— Prompt —
From the data below, retype exactly the lines starting with the one that contains "- DDHD1 (DDHD" and ending with the one that contains "- DNM1L (dynamin", both included.

◇ ◇ ◇ ◇

Gene set: NDUFAF4
Species: Homo sapiens
Database: Harmonizome dataset Pathway Commons Protein-Protein Interactions
Description: NADH dehydrogenase (ubiquinone) complex I, assembly factor 4. NADH:ubiquinone oxidoreductase (complex I) catalyzes the transfer of electrons from NADH to ubiquinone (coenzyme Q) in the first step of the mitochondrial respiratory chain, resulting in the translocation of protons across the inner mitochondrial membrane. This gene encodes a complex I assembly factor. Mutations in this gene are a cause of mitochondrial complex I deficiency. [provided by RefSeq, Oct 2009] (NCBI Entrez Gene Database, 29078)
Link: http://www.ncbi.nlm.nih.gov/gene/29078
Set type: interacting protein
Association: protein-protein associations from low-throughput or high-throughput protein-protein interaction data
Measurement: association by data aggregation

Genes (313):
GCN1, PCBP2, XPO5, IMMT, HSD17B12, UBC, RPN2, TAGLN2, IGF2BP3, ALYREF, SKP1, HNRNPD, SV2A, ESYT2, GIGYF1, RPL36, RPL13, ELOC, KPNB1, TIMM23, TMEM33, RAB21, RPL27, GTF3C3, RPL7,
TUBB3, MLF2, BAG2, BSG, YWHAE, CHCHD6, SLC16A1, CCDC47, NUCLEOLIN, PPP2R1B, TOMM22, TXN, RPL22, BAX, RPL18, RAB5C, CCDC85C, SYNGR1, CPT2, HNRNPDL, SRPRB, ZNG1F, SEC61A1, NRF1, SLC25A11,
SLC25A12, SLC25A6, COX5A, RPLP1, YBX1, RPL26, CSE1L, RPLP2, XPO1, RPSA, TARS2, ATP1B3, VIM, TUBB2A, PCBP1, DNAJA2, PSMD2, PHB2, ATXN2L, COX4I1, ZMPSTE24, CHCHD3, SEC22B, SLC25A4, ATP2A2,
CCT5, PGRMC2, FAM162A, SRSF2, STAT3, CYB5B, EIF4A1, PPP2CB, NAP1L1, HSPBP1, C1QBP, SSR1, RAB10, LAMP1, POLR2H, ARCN1, PSMD6, XPOT, RPS6, TUBB6, EEF1G, RCN2, SDHA, UFL1, STAT2,
TMED2, STIP1, TFRC, RPL4, RUVBL1, SLC25A3, FANCD2, TUBB, NDUFA8, NIPSNAP1, HACD3, GTF3C5, ALG1, RPN1, GID8, DHCR7, EMD, LMAN1, TMEM109, HNRNPM, NDUFS7, PPP6C, UQCRC2, RPL29, EEF1B2,
HSP90AA1, ATP5F1C, SLC1A5, IARS1, VAMP3, TRIM28, RPS28, SFXN1, EPRS1, RFT1, SERBP1, NDUFS3, DNAJC11, KPNA2, TUBB4A, TNPO2, ABHD12, BCAP31, RPL3, FANCI, DHX9, ATP5F1A, VAPA, ACTB, HNRNPK,
RPL21, RAB7A, CDIPT, MMS19, FAM186B, XRCC5, ATP5PO, PHB1, AIFM1, ATXN10, ATP5PD, RPL17, HADHA, RPL19, ACOT8, RPL15, SYNJ2BP, DHRS7, ACIN1, ATP5PB, NUP205, PNKD, PPP2R5C, MTA2, KRTCAP2,
MLLT11, HSPA6, RANBP1, ASPH, SSR3, SLC25A10, NDUFA5, HM13, USP7, CALM1, CLPB, FKBP8, HADHB, EIF2S1, NDUFA13, RPL8, IRS4, AFG3L2, ST13, DAD1, CHCHD4, RAB6A, RPS4X, STUB1, VDAC1,
ELOB, OSBPL8, LMAN2, COX6C, DNAJA1, PCYOX1, RAD23A, TIMM10, IRAK1, NDUFS2, STOML2, SACM1L, TMED10, ATP5F1D, BZW1, PRKDC, SEC61B, SDF4, COXFA4, GNB3, NDUFAF3, CCT7, SCO2, PTRH2, TOMM70,
TMX1, CLPP, LETM1, SPTLC1, PPP2R1A, AUP1, TNS2, ARL8A, ATP5PF, CEPT1, EEF2, CANX, RPS27, ERLIN2, EPHX1, YWHAZ, VDAC2, IMPDH2, ATP1A1, TNPO3, TM9SF2, RPL23A, PARP1, ATP5MF, CLTA,
PHGDH, PGRMC1, PABPC1, SLC25A1, RANBP9, CHP1, HSP90AB1, ONECUT1, SLC25A5, RBBP4, DNAJC7, POLDIP2, CCDC124, CLPX, SSR4, TECR, RPL5, RAB1B, COX17, AURKB, DPM1, TUBB4B, MARS1, RPL6, M6PR,
SMC4, MAIP1, RPS14, DHRS7B, UBE2C, RPL23, RAB11A, ATP5MG, RAB14, TIMM50, RPS3A, SNRPF, SCAMP3, PCNA, CCT2, ATP5MK, YWHAB, DNAJA4, CYB5R3, SLC3A2, ECPAS, DHX15, TMEM205, MAD2L1, SLC37A4,
HNRNPF, SLC25A13, LYPLAL1, UQCRC1, C3, NOMO3, VAT1, LRPPRC, RPL12, TTC1, RPL35, SLC25A18, RUVBL2
Organism: Rattus norvegicus
Source: Rat Genome Database disease ontology annotations
Evidence codes: ISO sequence orthology

Genes annotated directly (1):
- Flii (FLII, actin remodeling protein): ISO from OMIM; ISO from ClinVar PMID:10862770

Disease: dilated cardiomyopathy 2J
A dilated cardiomyopathy characterized by onset of heart failure within the first year of life, with severely reduced left ventricular ejection fractions that has material basis in homozygous or compound heterozygous mutation in the FLII gene on chromosome 17p11.2.
Identifier: DOID:0061414
Synonyms: CMD2J; Dilated Cardiomyopathy 2J
Parent terms: is a autosomal recessive disease; is a dilated cardiomyopathy
GO term: cytosolic large ribosomal subunit
Species: Candida albicans SC5314
Database: Gene Ontology annotations
Description: The large subunit of a ribosome located in the cytosol.
Identifier: GO:0022625
Parent terms: is a large ribosomal subunit; part of cytosolic ribosome
Aspect: cellular component
Evidence codes: IBA biological aspect of ancestor; IGI genetic interaction; ISS sequence or structural similarity; TAS traceable author statement

Genes annotated directly (6):
- RDN25 (25S ribosomal RNA): part of, TAS PMID:8464743
- RDN5 (5S ribosomal RNA): part of, TAS PMID:15123810
- RDN58 (5.8S ribosomal RNA): part of, TAS PMID:8233804
- RPL29 (60S ribosomal protein eL29): part of, ISS PMID:9364745; IBA
- RPL32 (60S ribosomal protein eL32): part of, IGI with SGD:S000000188 PMID:20949076; IBA
- RPL39 (60S ribosomal protein eL36): part of, ISS PMID:9364745; IBA

Genes annotated directly: part of, IBA (42):
- CAALFM_C102330CA (60S ribosomal protein uL24)
- CAALFM_C105720WA (60S ribosomal protein uL30)
- CAALFM_C106470WA (60S ribosomal protein eL39)
- CAALFM_C106890CA (60S ribosomal protein eL34)
- CAALFM_C205410WA (60S ribosomal protein eL31)
- CAALFM_C205710CA (60S ribosomal protein eL33)
- RPL10 (60S ribosomal protein uL16)
- RPL10A (60S ribosomal protein uL1)
- RPL11 (60S ribosomal protein uL5)
- RPL12 (60S ribosomal protein uL11)
- RPL13 (60S ribosomal protein eL13)
- RPL14 (60S ribosomal protein eL14)
- RPL15A (60S ribosomal protein eL15)
- RPL16A (60S ribosomal protein uL13)
- RPL17B (60S ribosomal protein uL22)
- RPL18 (60S ribosomal protein eL18)
- RPL19A (60S ribosomal protein eL19)
- RPL2 (60S ribosomal protein uL2)
- RPL20B (60S ribosomal protein eL20)
- RPL21A (60S ribosomal protein eL21)
- RPL23A (60S ribosomal protein uL14)
- RPL24A (60S ribosomal protein eL24)
- RPL25 (60S ribosomal protein uL23)
- RPL27A (60S ribosomal protein eL27)
- RPL28 (60S ribosomal protein uL15)
- RPL3 (60S ribosomal protein uL3)
- RPL30 (60S ribosomal protein eL30)
- RPL35 (60S ribosomal protein uL29)
- RPL37B (60S ribosomal protein eL37)
- RPL38 (60S ribosomal protein eL38)
- RPL42 (60S ribosomal protein eL42)
- RPL43A (60S ribosomal protein eL43)
- RPL4B (60S ribosomal protein uL4)
- RPL5 (60S ribosomal protein uL18)
- RPL6 (60S ribosomal protein eL6)
- RPL7 (Rpl7p)
- RPL82 (60S ribosomal protein eL8)
- RPL8B (60S ribosomal protein eL8)
- RPL9B (60S ribosomal protein uL6)
- RPP0 (60S ribosomal protein uL10)
- RPP1A (ribosomal protein P1)
- RPP1B (ribosomal protein P1 beta)
Organism: Mus musculus
Source: miEAA, miRWalk GO mature

microRNAs (1):
mmu-miR-146a-5p

microRNA set: GO0060335 positive regulation of interferon gamma mediated signaling pathway
Organism: Homo sapiens
Source: Enrichr library DSigDB
Set type: genes related to a drug: targets, kinase assay hits, perturbation signatures and literature links
Resource: http://tanlab.ucdenver.edu/DSigDB/DSigDBv1.0/

Genes (183):
COG3, PSMB9, HBB, SETD2, IL2, SMC3, NSG1, CTRL, PLAU, HMOX1, KDR, F12, OPTN, RUNX2, TIMM8A, CD8A, CSF3, HSPB1, NFKB1, HEBP1, HDAC2, CBX8, INS, CD44, EGF,
ACSM3, PSMB5, VEGFA, IL6, CEBPZ, VDR, BAK1, PSMA2, KIT, PSMB1, LDHA, CYGB, AR, HRAS, TNFSF11, BAX, PSMB10, EIF4EBP1, CYP2C8, MTOR, BCL6, CASP8, CD19, DKK1, SH3PXD2A,
SDC1, STAT1, HSPA5, PGP, TACR2, HK1, CDK4, NUP62, CASP9, CBLL2, CD79A, TSC1, PGAP1, PARP2, NFKB2, TNFSF10, MPP2, NCAM1, TDP1, F2, PSMA6, CASP3, COX8C, CCNB1, CX3CR1,
JAK2, PSMB4, CYP19A1, MMP2, AKR1B1, TNFRSF10B, CIP2A, ABCA1, PSMB11, FGF4, PTEN, TRAPPC9, CAPN1, ATF3, MAP1LC3A, FN1, HSD17B1, PSMB8, CYREN, ABHD14B, MAPK3, IGFBP1, GLI2, PSMA8, CYCS,
STAT3, NFE2L2, POLD4, PPARG, CD34, NR3C1, PPP2CB, CSH1, TAOK1, PSMA5, ATG7, MCL1, PSMB7, DAND5, MAF, PLAT, PAX3, DHX40, PRDX2, BTF3P11, ACKR5, USO1, ABO, IRF6, PRDM1,
TCOF1, MYC, PSMB3, EPHB2, TNF, IL3, F9, EMB, CTSB, CDT1, ATN1, NELFCD, IGH, CEACAM1, PR@, BCL2, TUBE1, XBP1P1, PSMB2, PLCB4, TP53, DDR2, IGF1, EGFR, ATP8A2,
GMNN, CHEK1, PSMA3, ELF3, PLG, PPARD, BCL2L1, CD4, MYOM2, RNASEH2A, BTK, PSMA1, ATM, CXCL12, CTSL, PCNA, PSMA7, PSMA4, CHUK, PSMB6, IRF4, WDR77, HSPA4, ALB, AURKB,
ESR1, MMVP1, ERN1, BID, H2AX, CCND1, XIAP, BBC3

Gene set: Velcade(Bortezomib) BOSS
Organism: Homo sapiens
Source: Human Phenotype Ontology gene annotations

Genes with this phenotype in their diseases (36):
- ATL1 (atlastin GTPase 1): Hereditary sensory and autonomic neuropathy type 1 (ORPHA:36386, frequent)
- ATL3 (atlastin GTPase 3): Hereditary sensory and autonomic neuropathy type 1 (ORPHA:36386, frequent)
- ATXN7L3 (ataxin 7 like 3): Harel-Tora neurodevelopmental syndrome (OMIM:621377, 1/1)
- CACNA2D1 (calcium voltage-gated channel auxiliary subunit alpha2delta 1): developmental and epileptic encephalopathy 110 (OMIM:620149, 2/2)
- CLTCL1 (clathrin heavy chain like 1): Congenital insensitivity to pain with severe intellectual disability (ORPHA:453510, frequent)
- DDHD1 (DDHD domain containing 1): Autosomal recessive spastic paraplegia type 28 (ORPHA:101008, frequent)
- DEAF1 (DEAF1 transcription factor): intellectual disability, autosomal dominant 24 (OMIM:615828, 3/4)
- DNM1L (dynamin 1L): encephalopathy, lethal, due to defective mitochondrial peroxisomal fission 1 (OMIM:614388, 1/1)
- DST (dystonin): lethal congenital contracture syndrome 12 (OMIM:621511, 1/1)
- EBF3 (EBF transcription factor 3): hypotonia, ataxia, and delayed development syndrome (OMIM:617330, 2/3)
- FLVCR1 (FLVCR choline and heme transporter 1): neurodevelopmental disorder with microcephaly, absent speech, and hypotonia (OMIM:621060, 1/1)
- GRIA3 (glutamate ionotropic receptor AMPA type subunit 3): X-linked intellectual disability due to GRIA3 mutations (ORPHA:364028, occasional)
- HDAC4 (histone deacetylase 4): 2q37 microdeletion syndrome (OMIM:600430)
- IARS2 (isoleucyl-tRNA synthetase 2, mitochondrial): cataract-growth hormone deficiency-sensory neuropathy-sensorineural hearing loss-skeletal dysplasia syndrome (OMIM:616007, 1/1)
- KDM5C (lysine demethylase 5C): intellectual developmental disorder, X-linked, syndromic, Claes-Jensen type (OMIM:300534, 2/20)
- LRRC7 (leucine rich repeat containing 7): autosomal dominant intellectual developmental disorder 77 (OMIM:621415, 2/2)
- MECP2 (methyl-CpG binding protein 2): intellectual developmental disorder, X-linked, syndromic, Lubs type (OMIM:300260, 3/9)
- MPV17 (mitochondrial inner membrane protein MPV17): mitochondrial DNA depletion syndrome 6 (hepatocerebral type) (OMIM:256810)
- NGF (nerve growth factor): Hereditary sensory and autonomic neuropathy type 5 (ORPHA:64752, frequent); hereditary sensory and autonomic neuropathy type 5 (OMIM:608654, 3/3)
- NGLY1 (N-glycanase 1): congenital disorder of deglycosylation 1 (OMIM:615273, 2/2)
- NTRK1 (neurotrophic receptor tyrosine kinase 1): Hereditary sensory and autonomic neuropathy type 5 (ORPHA:64752, frequent); Hereditary sensory and autonomic neuropathy type 4 (ORPHA:642, very frequent); hereditary sensory and autonomic neuropathy type 4 (OMIM:256800, 14/14)
- PRDM12 (PR/SET domain 12): congenital insensitivity to pain-hypohidrosis syndrome (OMIM:616488, 21/21)
- RAI1 (retinoic acid induced 1): Smith-Magenis syndrome (OMIM:182290, 8/16)
- RFX7 (regulatory factor X7): intellectual developmental disorder, autosomal dominant 71, with behavioral abnormalities (OMIM:620330, 2/11)
- SCN11A (sodium voltage-gated channel alpha subunit 11): hereditary sensory and autonomic neuropathy type 7 (OMIM:615548, 2/2)
- SCN9A (sodium voltage-gated channel alpha subunit 9): channelopathy-associated congenital insensitivity to pain, autosomal recessive (OMIM:243000, 15/15)
- SNUPN (snurportin 1): muscular dystrophy, limb-girdle, autosomal recessive 29 (OMIM:620793, 3/14)
- SPTLC1 (serine palmitoyltransferase long chain base subunit 1): Hereditary sensory and autonomic neuropathy type 1 (ORPHA:36386, frequent)
- SPTLC2 (serine palmitoyltransferase long chain base subunit 2): Hereditary sensory and autonomic neuropathy type 1 (ORPHA:36386, frequent)
- TCP1 (t-complex 1): intellectual developmental disorder with polymicrogyria and seizures (OMIM:621021, 1/1)
- TDP1 (tyrosyl-DNA phosphodiesterase 1): Spinocerebellar ataxia with axonal neuropathy type 1 (ORPHA:94124, frequent)
- TMEM218 (transmembrane protein 218): Joubert syndrome 39 (OMIM:619562, 1/4)
- TRIO (trio Rho guanine nucleotide exchange factor): intellectual developmental disorder, autosomal dominant 63, with macrocephaly (OMIM:618825, 1/8); intellectual developmental disorder, autosomal dominant 44, with microcephaly (OMIM:617061, 2/10)
- TRPM3 (transient receptor potential cation channel subfamily M member 3): neurodevelopmental disorder with hypotonia, dysmorphic facies, and skeletal anomalies, with or without seizures (OMIM:620224, 1/3)
- UNC13A (unc-13 homolog A): neurodevelopmental disorder with speech delay, movement abnormalities, and seizures (OMIM:621456, 1/1)
- ZFHX2 (zinc finger homeobox 2): indifference to pain, congenital, autosomal dominant (OMIM:147430, 6/6)

Phenotype: Pain insensitivity
Inability to perceive painful stimuli.
Identifier: HP:0007021
Synonyms: Absence of pain sensation
Parent terms: is a Impaired pain sensation
Phenotype: viability: increased (trans-anethole)
Species: Saccharomyces cerevisiae S288C
Database: Saccharomyces Genome Database phenotype annotations
Parent terms: is a viability: increased

Genes whose perturbation gives this phenotype (7):
- AIF1 (Aif1p): null, classical genetics PMID:24393541
- DNM1 (dynamin-related GTPase DNM1): null, classical genetics PMID:24393541
- MDV1 (Mdv1p): null, classical genetics PMID:24393541
- CYC3 (holocytochrome c synthase CYC3): null, classical genetics PMID:24393541
- MCA1 (Ca(2+)-dependent cysteine protease MCA1): null, classical genetics PMID:24393541
- CYC7 (cytochrome c isoform 2): null, classical genetics PMID:24393541
- CYC1 (cytochrome c isoform 1): null, classical genetics PMID:24393541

◇ ◇ ◇ ◇

— Output of the task —
- DDHD1 (DDHD domain containing 1): Autosomal recessive spastic paraplegia type 28 (ORPHA:101008, frequent)
- DEAF1 (DEAF1 transcription factor): intellectual disability, autosomal dominant 24 (OMIM:615828, 3/4)
- DNM1L (dynamin 1L): encephalopathy, lethal, due to defective mitochondrial peroxisomal fission 1 (OMIM:614388, 1/1)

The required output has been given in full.